◆ Task
Go through the entries below and print, exactly, the lines starting at the one with "fatty-acid--CoA ligase (arachidate), cell envelope (reversible)" and ending at the one with "hexacosanoyl-CoA [cell envelope] +", keeping both ends and no others.

------------------------------

acyl-CoA oxidase (palmitoleoyl-CoA) (No1) | oxygen [peroxisome] + palmitoleoyl-CoA(4-) [peroxisome] + 3.2337e-05 holo_prot_P13711 [cytoplasm] → hydrogen peroxide [peroxisome] + trans-2,cis-9-hexadecadienoyl-CoA [peroxisome] | several | - | POX1 [YGL205W] | -
fatty-acid--CoA ligase (hexadecenoate), peroxisome (reversible) (No1) | AMP [peroxisome] + diphosphate [peroxisome] + palmitoleoyl-CoA(4-) [peroxisome] + 0.00079271 holo_prot_P39518 [cytoplasm] → ATP [peroxisome] + coenzyme A [peroxisome] + palmitoleate [peroxisome] | several | - | FAA2 [YER015W] | -
fatty-acid--CoA ligase (octadecenoate), peroxisome (No1) | ATP [peroxisome] + coenzyme A [peroxisome] + oleate [peroxisome] + 0.0095785 holo_prot_P39518 [cytoplasm] → AMP [peroxisome] + diphosphate [peroxisome] + oleoyl-CoA [peroxisome] | several | - | FAA2 [YER015W] | -
acyl-CoA oxidase (oleoyl-CoA) (No1) | oleoyl-CoA [peroxisome] + oxygen [peroxisome] + 3.2337e-05 holo_prot_P13711 [cytoplasm] → hydrogen peroxide [peroxisome] + trans-2,cis-9-octadecadienoyl-CoA [peroxisome] | several | - | POX1 [YGL205W] | -
fatty-acid--CoA ligase (octadecenoate), peroxisome (reversible) (No1) | AMP [peroxisome] + diphosphate [peroxisome] + oleoyl-CoA [peroxisome] + 0.00079271 holo_prot_P39518 [cytoplasm] → ATP [peroxisome] + coenzyme A [peroxisome] + oleate [peroxisome] | several | - | FAA2 [YER015W] | -
fatty-acid--CoA ligase (arachidate), cell envelope (No1) | ATP [cell envelope] + coenzyme A [cell envelope] + arachidate [cell envelope] + 0.0095785 holo_prot_P39002 [cytoplasm] → AMP [cell envelope] + diphosphate [cell envelope] + icosanoyl-CoA [cell envelope] | several | - | FAA3 [YIL009W] | -
fatty-acid--CoA ligase (arachidate), cell envelope (reversible) (No1) | AMP [cell envelope] + diphosphate [cell envelope] + icosanoyl-CoA [cell envelope] + 0.00079271 holo_prot_P39002 [cytoplasm] → ATP [cell envelope] + coenzyme A [cell envelope] + arachidate [cell envelope] | several | - | FAA3 [YIL009W] | -
fatty-acid--CoA ligase (behenate), cell envelope (No1) | ATP [cell envelope] + coenzyme A [cell envelope] + behenate [cell envelope] + 0.0095785 holo_prot_P39002 [cytoplasm] → AMP [cell envelope] + diphosphate [cell envelope] + docosanoyl-CoA [cell envelope] | several | - | FAA3 [YIL009W] | -
fatty-acid--CoA ligase (behenate), cell envelope (reversible) (No1) | AMP [cell envelope] + diphosphate [cell envelope] + docosanoyl-CoA [cell envelope] + 0.00079271 holo_prot_P39002 [cytoplasm] → ATP [cell envelope] + coenzyme A [cell envelope] + behenate [cell envelope] | several | - | FAA3 [YIL009W] | -
fatty-acid--CoA ligase (lignoceric acid), cell envelope (No1) | ATP [cell envelope] + coenzyme A [cell envelope] + lignoceric acid [cell envelope] + 0.0095785 holo_prot_P39002 [cytoplasm] → AMP [cell envelope] + diphosphate [cell envelope] + tetracosanoyl-CoA [cell envelope] | several | - | FAA3 [YIL009W] | -
fatty-acid--CoA ligase (lignoceric acid), cell envelope (reversible) (No1) | AMP [cell envelope] + diphosphate [cell envelope] + tetracosanoyl-CoA [cell envelope] + 0.00079271 holo_prot_P39002 [cytoplasm] → ATP [cell envelope] + coenzyme A [cell envelope] + lignoceric acid [cell envelope] | several | - | FAA3 [YIL009W] | -
fatty-acid--CoA ligase (cerotic acid), cell envelope (No1) | ATP [cell envelope] + coenzyme A [cell envelope] + cerotic acid [cell envelope] + 0.0095785 holo_prot_P39002 [cytoplasm] → AMP [cell envelope] + diphosphate [cell envelope] + hexacosanoyl-CoA [cell envelope] | several | - | FAA3 [YIL009W] | -
fatty-acid--CoA ligase (cerotic acid), cell envelope (reversible) (No1) | AMP [cell envelope] + diphosphate [cell envelope] + hexacosanoyl-CoA [cell envelope] + 0.00079271 holo_prot_P39002 [cytoplasm] → ATP [cell envelope] + coenzyme A [cell envelope] + cerotic acid [cell envelope] | several | - | FAA3 [YIL009W] | -

Subsystem: Fatty acid degradation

------------------------------

◆ Exercise result
fatty-acid--CoA ligase (arachidate), cell envelope (reversible) (No1) | AMP [cell envelope] + diphosphate [cell envelope] + icosanoyl-CoA [cell envelope] + 0.00079271 holo_prot_P39002 [cytoplasm] → ATP [cell envelope] + coenzyme A [cell envelope] + arachidate [cell envelope] | several | - | FAA3 [YIL009W] | -
fatty-acid--CoA ligase (behenate), cell envelope (No1) | ATP [cell envelope] + coenzyme A [cell envelope] + behenate [cell envelope] + 0.0095785 holo_prot_P39002 [cytoplasm] → AMP [cell envelope] + diphosphate [cell envelope] + docosanoyl-CoA [cell envelope] | several | - | FAA3 [YIL009W] | -
fatty-acid--CoA ligase (behenate), cell envelope (reversible) (No1) | AMP [cell envelope] + diphosphate [cell envelope] + docosanoyl-CoA [cell envelope] + 0.00079271 holo_prot_P39002 [cytoplasm] → ATP [cell envelope] + coenzyme A [cell envelope] + behenate [cell envelope] | several | - | FAA3 [YIL009W] | -
fatty-acid--CoA ligase (lignoceric acid), cell envelope (No1) | ATP [cell envelope] + coenzyme A [cell envelope] + lignoceric acid [cell envelope] + 0.0095785 holo_prot_P39002 [cytoplasm] → AMP [cell envelope] + diphosphate [cell envelope] + tetracosanoyl-CoA [cell envelope] | several | - | FAA3 [YIL009W] | -
fatty-acid--CoA ligase (lignoceric acid), cell envelope (reversible) (No1) | AMP [cell envelope] + diphosphate [cell envelope] + tetracosanoyl-CoA [cell envelope] + 0.00079271 holo_prot_P39002 [cytoplasm] → ATP [cell envelope] + coenzyme A [cell envelope] + lignoceric acid [cell envelope] | several | - | FAA3 [YIL009W] | -
fatty-acid--CoA ligase (cerotic acid), cell envelope (No1) | ATP [cell envelope] + coenzyme A [cell envelope] + cerotic acid [cell envelope] + 0.0095785 holo_prot_P39002 [cytoplasm] → AMP [cell envelope] + diphosphate [cell envelope] + hexacosanoyl-CoA [cell envelope] | several | - | FAA3 [YIL009W] | -
fatty-acid--CoA ligase (cerotic acid), cell envelope (reversible) (No1) | AMP [cell envelope] + diphosphate [cell envelope] + hexacosanoyl-CoA [cell envelope] + 0.00079271 holo_prot_P39002 [cytoplasm] → ATP [cell envelope] + coenzyme A [cell envelope] + cerotic acid [cell envelope] | several | - | FAA3 [YIL009W] | -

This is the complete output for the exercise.